The uncertainty associated with the relative biological effectiveness (RBE) in proton therapy, particularly near the Bragg peak (BP), has led to the shift towards biological-based treatment planning. Proton RBE uncertainty has recently been reported as a possible cause for brainstem necrosis in pediatric patients treated with proton therapy. Despite this, in vivo studies have been limited due to the complexity of accurate delivery and absolute dosimetry.

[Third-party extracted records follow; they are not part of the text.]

A KEGG organism pathway
Organism: Sphingomonas abietis (Prokaryotes > Bacteria > Alphaproteobacteria > Sphingomonas)

[Reactions]
Ammonia => L-Glutamine. ATP + L-Glutamate + Ammonia <=> ADP + Orthophosphate + L-Glutamine (R00253, EC 6.3.1.2). Catalysed by glutamine synthetase: PBT88_13485, PBT88_13515, glnA (PBT88_18765).
L-Glutamate <=> Ammonia. L-Glutamate + NAD+ + H2O <=> 2-Oxoglutarate + Ammonia + NADH + H+ (R00243, EC 1.4.1.2). Catalysed by glutamate dehydrogenase: PBT88_06650.
L-Glutamate <=> Ammonia. L-Glutamate + NADP+ + H2O <=> 2-Oxoglutarate + Ammonia + NADPH + H+ (R00248, EC 1.4.1.13). Catalysed by glutamate synthase (NADPH) large chain: gltB (PBT88_15575); glutamate synthase (NADPH) small chain: PBT88_15565.
L-Glutamine => L-Glutamate. 2 L-Glutamate + NADP+ <=> L-Glutamine + 2-Oxoglutarate + NADPH + H+ (R00114, EC 1.4.1.13). Catalysed by glutamate synthase (NADPH) large chain: gltB; glutamate synthase (NADPH) small chain: PBT88_15565.
CO2 => HCO3-. HCO3- + H+ <=> CO2 + H2O (R10092, EC 4.2.1.1). Catalysed by carbonic anhydrase: PBT88_06515, PBT88_09085.
2-Nitropropane => Nitrite. Ethylnitronate + Oxygen + Reduced FMN <=> Acetaldehyde + Nitrite + FMN + H2O (R00025, EC 1.13.12.16). Catalysed by nitronate monooxygenase: PBT88_17045, PBT88_20880.

Name of this pathway: Nitrogen metabolism - Sphingomonas abietis
KEGG pathway sabi00910
Class: Metabolism > Energy metabolism
One subsystem of 1336250.3 (emmamglass/ProbioticsAndWomensHealth), a genome-scale metabolic model of Hallella seregens ATCC 51272: 11 reactions and 10 genes.
The model file names no subsystems; reactions are grouped by the subsystem or pathway that their identifiers have in BiGG, VMH, KEGG or MetaCyc.

reaction | equation | compartment | EC | gene rule | PMID
1-Deoxy-D-xylulose-5-phosphate isomeroreductase | 2-C-methyl-D-erythritol4-phosphate + NADP <=> NADPH + H+ + 1-deoxy-D-xylulose5-phosphate | cytosol | 1.1.1.267 | pdt:Prede_1170 | -
2-C-methyl-D-erythritol 2,4-cyclodiphosphate synthase | 2-C-methyl-D-erythritol2-4-cyclodiphosphate + CMP => 2-phospho-4--cytidine5-diphospho-2-C-methyl-D-erythritol | cytosol | 4.6.1.12 | pdt:Prede_1141 | -
Cdp-Me Kinase | 4--cytidine5-diphospho-2-C-methyl-D-erythritol + ATP <=> ADP + H+ + 2-phospho-4--cytidine5-diphospho-2-C-methyl-D-erythritol | cytosol | 2.7.1.148 | pdt:Prede_0779 | -
(E)-4-hydroxy-3-methylbut-2-en-1-yl-diphosphate:oxidized ferredoxin | 2 H+ + 2-C-methyl-D-erythritol2-4-cyclodiphosphate + 2 Reducedferredoxin <=> 1-Hydroxy-2-methyl-2-butenyl 4-diphosphate + H2O + 2 Oxidizedferredoxin | cytosol | 1.17.7.1 | pdt:Prede_1414 | -
(E)-4-hydroxy-3-methylbut-2-en-1-yl diphosphate reductase | NADH + H+ + 1-Hydroxy-2-methyl-2-butenyl 4-diphosphate => DMAPP + H2O + NAD | cytosol | 1.17.1.2 | piv:NCTC13079_00754 or pdt:Prede_1540 or sth:STH1670 | -
(2E,6E)-farnesyl diphosphate synthetase | Isopentenyldiphosphate + DMAPP => PPi + H+ + Geranyldiphosphate | cytosol | 2.5.1.1 | pdt:Prede_1552 | -
(2E,6E)-farnesyl diphosphate synthase | Geranyldiphosphate + Isopentenyldiphosphate => Farnesyldiphosphate + PPi + H+ | cytosol | 2.5.1.10 | pdt:Prede_1552 | -
Trans,Trans-Farnesyl-Diphosphate:Isopentenyl-Diphosphate Farnesyltranstransferase | Isopentenyldiphosphate + Farnesyldiphosphate => Geranylgeranyl diphosphate + PPi + H+ | cytosol | 2.5.1.29 | pdt:Prede_1552 | -
(2E,6E)-Farnesyl-Diphosphate:Isopentenyl-Diphosphate Farnesyltranstransferase (Adding 5 Isopentenyl Units) | 5 Isopentenyldiphosphate + Farnesyldiphosphate => 5 PPi + 5 H+ + Farnesylfarnesylgeraniol | cytosol | 2.5.1.90 | pdt:Prede_1455 | -
(E)-4-hydroxy-3-methylbut-2-en-1-yl diphosphate reductase | NADPH + H+ + 1-Hydroxy-2-methyl-2-butenyl 4-diphosphate => H2O + NADP + Isopentenyldiphosphate | cytosol | 1.17.1.2 | piv:NCTC13079_00754 or pdt:Prede_1540 or sth:STH1670 | -
Di-Trans,Poly-Cis-Decaprenyl-Diphosphate:Isopentenyl-Diphosphate | 7 Isopentenyldiphosphate + trans,trans,cis-Geranylgeranyl diphosphate => Bactoprenyl diphosphate + 7 PPi + 7 H+ | cytosol | 2.5.1.31 | pdt:Prede_1285 | -

Genes: pdt:Prede_1170, pdt:Prede_1141, pdt:Prede_1285, pdt:Prede_1414, piv:NCTC13079_00754, pdt:Prede_1540, sth:STH1670, pdt:Prede_1552, pdt:Prede_1455, pdt:Prede_0779

Subsystem: Terpenoid backbone biosynthesis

The purpose of this investigation was to create a precise and efficient method of treating the mouse spinal cord with various portions of the proton Bragg curve and to quantify associated uncertainties for the characterization of proton RBE. Mice were restrained in 3D printed acrylic boxes, shaped to their external contour, with a silicone insert extending down to mold around the mouse. Brass collimators were designed for parallel opposed beams to treat the spinal cord while shielding the brain and upper extremities of the animal. Up to six animals may be accommodated for simultaneous treatment within the restraint system. Two plans were generated targeting the cervical spinal cord, with either the entrance (ENT) or the BP portion of the beam. Dosimetric uncertainty was measured using EBT3 radiochromic film with a dose-averaged linear energy transfer (LETd) correction. Positional uncertainty was assessed by collecting a library of live mouse scans (n = 6 mice, two independent scans per mouse) and comparing the following dosimetric statistics from the mouse cervical spinal cord: Volume receiving 90% of the prescription dose (V90); mean dose to the spinal cord; and LETd. Film analysis results showed the dosimetric uncertainty to be ±1.2% and ±5.4% for the ENT and BP plans, respectively. Preliminary results from the mouse library showed the V90 to be 96.3 ± 4.8% for the BP plan. Positional uncertainty of the ENT plan was not measured due to the inherent robustness of that treatment plan. The proposed high-throughput mouse proton irradiation setup resulted in accurate dose delivery to mouse spinal cords positioned along the ENT and BP. Future directions include adapting the setup to account for weight fluctuations in mice undergoing fractionated irradiation.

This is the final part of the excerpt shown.